Task details. Find the line in the entries below that contains "- H+ + O-Succinylbenzoyl-CoA". Repeat it exactly, and every line after it through the line that contains "- 1,4-dihydroxy-2-napthoyl-CoA +".

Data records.
- 2 H+ + 5-Phospho-alpha-D-ribose 1-diphosphate + Quinolinate => CO2 + Nicotinate D-ribonucleotide + Diphosphate in the cytosol. Nicotinate-nucleotide diphosphorylase (carboxylating) (EC 2.4.2.19), encoded by WP_046109869.1.
- L-Aspartate + Menaquinone 8 => H+ + Iminoaspartate + Menaquinol 8 in the cytosol. L-aspartate oxidase, encoded by WP_046108611.1.
- L-Aspartate + Fumarate => H+ + Iminoaspartate + Succinate in the cytosol. L-aspartate oxidase (EC 1.5.99), encoded by WP_046108611.1.
- L-Aspartate + O2 => H+ + Hydrogen peroxide + Iminoaspartate in the cytosol. L-aspartate oxidase (EC 1.4.3.16), encoded by WP_046108611.1.
- Dethiobiotin + 2 Sulfur <=> Biotin + Hydrogen sulfide in the cytosol. Biotin synthase (EC 2.8.1.6), no gene assigned.
- ATP + Cobinamide + H+ <=> Adenosyl cobinamide + Inorganic triphosphate in the cytosol. Cobinamide adenyltransferase (EC 2.5.1.17), encoded by WP_046108331.1.
- ATP + Cob(I)alamin + H+ <=> Adenosylcobalamin + Inorganic triphosphate in the cytosol. Cob(I)alamin adenosyltransferase (EC 2.5.1.17), encoded by WP_046108331.1.
- ATP + Cobinamide + H2O => Adenosyl cobinamide + Phosphate + Diphosphate in the cytosol. Cobinamide adenyltransferase, encoded by WP_046108331.1.
- ATP + Cob(I)alamin + H2O => Adenosylcobalamin + Phosphate + Diphosphate in the cytosol. Cob(I)alamin adenosyltransferase (EC 2.5.1.17), encoded by WP_046108331.1.
- GTP + H2O => Cyclic pyranopterin monophosphate + Diphosphate in the cytosol. Cyclic pyranopterin monophosphate synthase (EC 4.1.99.18), encoded by WP_046108206.1 and WP_046109049.1.
- Cyclic pyranopterin monophosphate + Cu2+ + 2 MoaD Protein with thiocarboxylate => 5 H+ + 2 MoaD Protein with carboxylate + Molybdopterin in the cytosol. Molybdopterin synthase, encoded by WP_046107080.1 and WP_046107081.1.
- ATP + H+ + MoaD Protein with carboxylate => MoaD Protein with bound AMP + Diphosphate in the cytosol. Molybdopterin synthase sulfurylase, encoded by WP_046110500.1.
- IscS with bound sulfur + MoaD Protein with bound AMP + NADH => AMP + IscS sulfur acceptor protein + MoaD Protein with thiocarboxylate + NAD+ in the cytosol. MoaD sulfuration (nadh, assumed), no gene assigned.
- L-Cysteine + IscS sulfur acceptor protein => L-Alanine + IscS with bound sulfur in the cytosol. ISC Cysteine desulfuration, encoded by WP_046109232.1.
- ATP + H+ + Molybdopterin => Adenylated molybdopterin + Diphosphate in the cytosol. Molybdopterin adenylyltransferase (EC 2.7.7.75), encoded by WP_046109599.1.
- Molybdenum cofactor + Adenylated molybdopterin => AMP + Bis-molybdenum cofactor + Cu2+ in the cytosol. Bis-molybdenum cofactor synthase, encoded by WP_046109050.1.
- Bis-molybdenum cofactor + GTP + H+ => Bis-molybdopterin mono-guanine dinucleotide + Diphosphate in the cytosol. Bis-molybdopterin guanine dinucleotide synthase (single GDP), encoded by WP_046109719.1.
- Bis-molybdopterin mono-guanine dinucleotide + GTP + H+ => Bis-molybdopterin guanine dinucleotide + Diphosphate in the cytosol. Bis-molybdopterin guanine dinucleotide synthase, encoded by WP_046109719.1.
- 2 H+ + Molybdate + Adenylated molybdopterin => AMP + Cu2+ + H2O + Molybdenum cofactor in the cytosol. Molybdenum cofactor synthase, encoded by WP_046109050.1.
- D-Ribulose 5-phosphate => 3,4-dihydroxy-2-butanone 4-phosphate + Formate + H+ in the cytosol. 3,4-Dihydroxy-2-butanone-4-phosphate synthase (EC 4.1.99.12), encoded by WP_046109937.1.
- 4-(1-D-Ribitylamino)-5-aminouracil + 3,4-dihydroxy-2-butanone 4-phosphate => 6,7-Dimethyl-8-(1-D-ribityl)lumazine + 2 H2O + Phosphate in the cytosol. Riboflavin synthase (EC 2.5.1.78), encoded by WP_046109085.1 or (WP_046109085.1 and WP_046109194.1).
- 2 6,7-Dimethyl-8-(1-D-ribityl)lumazine => 4-(1-D-Ribitylamino)-5-aminouracil + Riboflavin in the cytosol. Riboflavin synthase (EC 2.5.1.9), encoded by WP_046109085.1 or (WP_046109085.1 and WP_046109194.1).
- ATP + Riboflavin => ADP + FMN + H+ in the cytosol. Riboflavin kinase (EC 2.7.1.26), encoded by WP_046108500.1 or WP_046109004.1.
- ATP + FMN + H+ => FAD + Diphosphate in the cytosol. FMN adenylyltransferase (EC 2.7.7.2), encoded by WP_046109004.1.
- FMN + H+ + NADH => Reduced FMN + NAD+ in the cytosol. FMN reductase (EC 1.5.1.42), encoded by WP_046108762.1 or WP_046108993.1 or WP_046109977.1 or WP_046110105.1.
- FMN + H+ + NADPH => Reduced FMN + NADP+ in the cytosol. FMN reductase (EC 1.5.1.39), encoded by WP_046108762.1 or WP_046109977.1 or WP_046110105.1.
- H+ + O-Succinylbenzoyl-CoA => 1,4-dihydroxy-2-napthoyl-CoA + H2O in the cytosol. 1,4-dihydroxy-2-napthoyl-CoA synthase, no gene assigned.
- 1,4-dihydroxy-2-napthoyl-CoA + H2O => CoA + 1,4-Dihydroxy-2-naphthoate + H+ in the cytosol. 1,4-dihydroxy-2-napthoyl-CoA thioesterase, encoded by WP_046110622.1.
- ATP + 1-deoxy-D-xylulose => ADP + 1-deoxy-D-xylulose 5-phosphate + H+ in the cytosol. 1-Deoxy-D-xylulose kinase (EC 2.7.1), encoded by WP_046109683.1.
- D-Erythrose 4-phosphate + H2O + NAD+ <=> 4-Phospho-D-erythronate + 2 H+ + NADH in the cytosol. Erythrose 4-phosphate dehydrogenase (EC 1.2.1.72), encoded by WP_046110636.1.
- 4-Phospho-D-erythronate + NAD+ <=> H+ + NADH + 2-Oxo-3-hydroxy-4-phosphobutanoate in the cytosol. Erythronate 4-phosphate (4per) dehydrogenase (EC 1.1.1.290), no gene assigned.
- ATP + GDP => AMP + H+ + Guanosine 3',5'-bis(diphosphate) in the cytosol. GDP diphosphokinase (EC 2.7.6.5), encoded by WP_046106618.1 or WP_083988741.1.
- H2O + Guanosine 3',5'-bis(diphosphate) => GDP + Diphosphate in the cytosol. Guanosine-3',5'-bis(diphosphate) 3'-diphosphatase (EC 3.1.7.2), encoded by WP_083988741.1.
- Reduced glutathione + H2O => Cys-Gly + L-Glutamate in the periplasm. Glutathione hydralase (periplasmic) (EC 3.4.19, 3.4.19.13), no gene assigned.
- GTP + H2O => 2-Amino-4-hydroxy-6-(erythro-1,2,3-trihydroxypropyl)dihydropteridine triphosphate + Formate + H+ in the cytosol. GTP cyclohydrolase I (EC 3.5.4.16), encoded by WP_046107366.1 or WP_046108397.1.
- 2-Amino-4-hydroxy-6-(erythro-1,2,3-trihydroxypropyl)dihydropteridine triphosphate + H2O => Dihydroneopterin monophosphate + H+ + Diphosphate in the cytosol. Dihydroneopterin triphosphate pyrophosphatase (EC 3.6.1.67), encoded by WP_046109450.1 or WP_046109558.1 or WP_052731702.1 or WP_083989011.1.
- Dihydroneopterin monophosphate + H2O => Dihydroneopterin + Phosphate in the cytosol. Dihydroneopterin monophosphate dephosphorylase (EC 3.6.1.-), encoded by WP_046106835.1 or WP_046109450.1 or WP_052731702.1.
- Dihydroneopterin <=> 6-hydroxymethyl dihydropterin + Glycolaldehyde in the cytosol. Dihydroneopterin aldolase reversible (EC 4.1.2.25), encoded by WP_046110210.1.
- 6-hydroxymethyl dihydropterin + ATP => 6-hydroxymethyl-dihydropterin pyrophosphate + AMP + H+ in the cytosol. 6-hydroxymethyl-dihydropterin pyrophosphokinase (EC 2.7.6.3), encoded by WP_046109273.1.
- GTP + 3 H2O => 2,5-Diamino-6-(ribosylamino)-4-(3H)-pyrimidinone 5'-phosphate + Formate + 2 H+ + Diphosphate in the cytosol. GTP cyclohydrolase II (25drapp) (EC 3.5.4.25), encoded by WP_046109937.1.
- 2,5-Diamino-6-(ribosylamino)-4-(3H)-pyrimidinone 5'-phosphate + H+ + H2O => 5-Amino-6-(5'-phosphoribosylamino)uracil + Ammonium in the cytosol. Diaminohydroxyphosphoribosylaminopryrimidine deaminase (25drapp) (EC 3.5.4.26), encoded by WP_083988943.1.
- 5-Amino-6-(5'-phosphoribosylamino)uracil + H+ + NADPH => 5-Amino-6-(5'-phosphoribitylamino)uracil + NADP+ in the cytosol. 5-amino-6-(5-phosphoribosylamino)uracil reductase (EC 1.1.1.193), encoded by WP_083988943.1.
- 5-Amino-6-(5'-phosphoribitylamino)uracil + H2O => 4-(1-D-Ribitylamino)-5-aminouracil + Phosphate in the cytosol. Pyrimidine phosphatase (EC 3.1.3.-), no gene assigned.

Solution to the problem.
- H+ + O-Succinylbenzoyl-CoA => 1,4-dihydroxy-2-napthoyl-CoA + H2O in the cytosol. 1,4-dihydroxy-2-napthoyl-CoA synthase, no gene assigned.
- 1,4-dihydroxy-2-napthoyl-CoA + H2O => CoA + 1,4-Dihydroxy-2-naphthoate + H+ in the cytosol. 1,4-dihydroxy-2-napthoyl-CoA thioesterase, encoded by WP_046110622.1.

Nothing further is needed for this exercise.